Research Project: Improving Crop Efficiency Using Genomic Diversity and Computational Modeling

Location: Plant, Soil and Nutrition Research

Title: Eleven biosynthetic genes explain the majority of natural variation in carotenoid levels in maize grain

item DIEPENBROCK, CHRISTINE - University Of California, Davis
item ILUT, DANIEL - Cornell University
item MAGALLANES-LUNDBACK, MARIA - Michigan State University
item KANDIANIS, CATHERINE - Cornell University
item LIPKA, ALEXANDER - University Of Illinois
item Bradbury, Peter
item Holland, Jim - Jim
item HAMILTON, JOHN - Michigan State University
item WOOLDRIDGE, EDMUND - Michigan State University
item VAILLANCOURT, BRIEANNE - Michigan State University
item GÓNGORA-CASTILLO, ELSA - Michigan State University
item WALLACE, JASON - University Of Georgia
item CEPELA, JASON - Michigan State University
item MATEOS-HERNANDEZ, MARIA - Purdue University
item OWENS, BRENDA - Purdue University
item TIEDE, TYLER - Purdue University
item Buckler, Edward - Ed
item ROCHEFORD, TORBERT - Purdue University
item BUELL, C ROBIN - Michigan State University
item GORE, MICHAEL - Cornell University
item DELLAPENNA, DEAN - Michigan State University

Submitted to: The Plant Cell
Publication Type: Peer Reviewed Journal
Publication Acceptance Date: 1/26/2021
Publication Date: 4/1/2021
Citation: Diepenbrock, C.H., Ilut, D.C., Magallanes-Lundback, M., Kandianis, C.B., Lipka, A.E., Bradbury, P., Holland, J.B., Hamilton, J.P., Wooldridge, E., Vaillancourt, B., Góngora-Castillo, E., Wallace, J.G., Cepela, J., Mateos-Hernandez, M., Owens, B.F., Tiede, T., Buckler IV, E.S., Rocheford, T., Buell, C., Gore, M.A., Dellapenna, D. 2021. Eleven biosynthetic genes explain the majority of natural variation in carotenoid levels in maize grain. The Plant Cell. 33(4):882–900.
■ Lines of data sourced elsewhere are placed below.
De Novo Triacylglycerol Biosynthesis TG(14:1(9Z)/18:4(6Z,9Z,12Z,15Z)/24:1(15Z)) (SMP0088602, PW089621)

Organism: Rattus norvegicus
Category: Metabolic

Summary
A triglyceride (TG, triacylglycerol, TAG, or triacylglyceride) is an ester derived from glycerol and three fatty acids. Triglycerides are the main constituents of body fat in humans and other animals, as well as vegetable fat. They are also present in the blood to enable the bidirectional transference of adipose fat and blood glucose from the liver, and are a major component of human skin oils (Wikipedia). De novo biosynthesis of triglycerides is also known as the phosphatidic acid pathway, and it is mainly associated with the liver and adipose tissue. All membrane-localized enzymes are coloured dark green in the image. First, dihydroxyacetone phosphate (or glycerone phosphate) from glycolysis is used by the cytosolic enzyme glycerol-3-phosphate dehydrogenase [NAD(+)] to synthesize sn-glycerol 3-phosphate. Second, the mitochondrial outer membrane enzyme glycerol-3-phosphate acyltransferase esterifies an acyl-group to the sn-1 position of sn-glycerol 3-phosphate to form 1-acyl-sn-glycerol 3-phosphate (lysophosphatidic acid or LPA). The next three steps are localized to the endoplasmic reticulum membrane. The enzyme 1-acyl-sn-glycerol-3-phosphate acyltransferase converts LPA into phosphatidic acid (1,2-diacyl-sn-glycerol 3-phosphate) by esterifying an acyl-group to the sn-2 position of the glycerol backbone. Next, magnesium-dependent phosphatidate phosphatase catalyzes the conversion of phosphatidic acid into diacylglycerol. Last, the enzyme diacylglycerol O-acyltransferase synthesizes triacylglycerol from diacylglycerol and a fatty acyl-CoA.

Proteins
Glycerol-3-phosphate dehydrogenase [NAD(+)] (Gpd1l, D3ZAP9); Glycerol-3-phosphate acyltransferase 2, mitochondrial (Gpat2, D3ZI76); 1-acylglycerol-3-phosphate O-acyltransferase 1; Lipin 2; Diacylglycerol O-acyltransferase 1 (Dgat1, Q9ERM3)

Metabolites
Coenzyme A; DG(14:1(9Z)/18:4(6Z,9Z,12Z,15Z)/0:0); Dihydroxyacetone phosphate; Glycerol 3-phosphate; Hydrogen Ion; LPA(14:1(9Z)/0:0); Myristoleoyl-CoA; NAD; NADH; Nervonoyl-CoA; PA(14:1(9Z)/18:4(6Z,9Z,12Z,15Z)); Phosphate; Stearidonoyl-CoA; TG(14:1(9Z)/18:4(6Z,9Z,12Z,15Z)/24:1(15Z)); Water

Steps
1. NADH + Dihydroxyacetone phosphate + Hydrogen Ion => NAD + Glycerol 3-phosphate; enzyme: Glycerol-3-phosphate dehydrogenase [NAD(+)], cytoplasmic (Gpd1l)
2. Myristoleoyl-CoA + Glycerol 3-phosphate => Coenzyme A + LPA(14:1(9Z)/0:0); enzyme: Glycerol-3-phosphate acyltransferase 2, mitochondrial (Gpat2)
3. Transport: LPA(14:1(9Z)/0:0) [Mitochondrial Outer Membrane] => LPA(14:1(9Z)/0:0) [Endoplasmic Reticulum Membrane]
4. LPA(14:1(9Z)/0:0) + Stearidonoyl-CoA => Coenzyme A + PA(14:1(9Z)/18:4(6Z,9Z,12Z,15Z)); enzyme: 1-acylglycerol-3-phosphate O-acyltransferase 1
5. Water + PA(14:1(9Z)/18:4(6Z,9Z,12Z,15Z)) => DG(14:1(9Z)/18:4(6Z,9Z,12Z,15Z)/0:0) + Phosphate; enzyme: Lipin 2
6. Nervonoyl-CoA + DG(14:1(9Z)/18:4(6Z,9Z,12Z,15Z)/0:0) => Coenzyme A + TG(14:1(9Z)/18:4(6Z,9Z,12Z,15Z)/24:1(15Z)); enzyme: Diacylglycerol O-acyltransferase (Dgat1)

Linked pathways
Glycolysis via Dihydroxyacetone phosphate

Interpretive Summary: Grain carotenoids, including provitamin A compounds, are important for human health. Breeding strategies relevant to these compounds have thus far focused largely on two genes that strongly affect provitamin A levels. To accelerate breeding efforts in this area and fine-tune multi-nutrient breeding strategies for carotenoid-dense maize, a more comprehensive dissection of the genetic basis of carotenoid traits is needed. We identified 11 genes in the precursor and core carotenoid pathways, and one involved in carotenoid degradation, as contributors to natural variation for one or more carotenoid traits. Together the identified genes explained more than 70% of the genetic contribution to the variation in the carotenoid traits investigated. The results of this study will directly inform breeding efforts for multiple carotenoid traits that are important for improved human nutritional status. Two to five major genes were identified per trait which provide clear breeding targets.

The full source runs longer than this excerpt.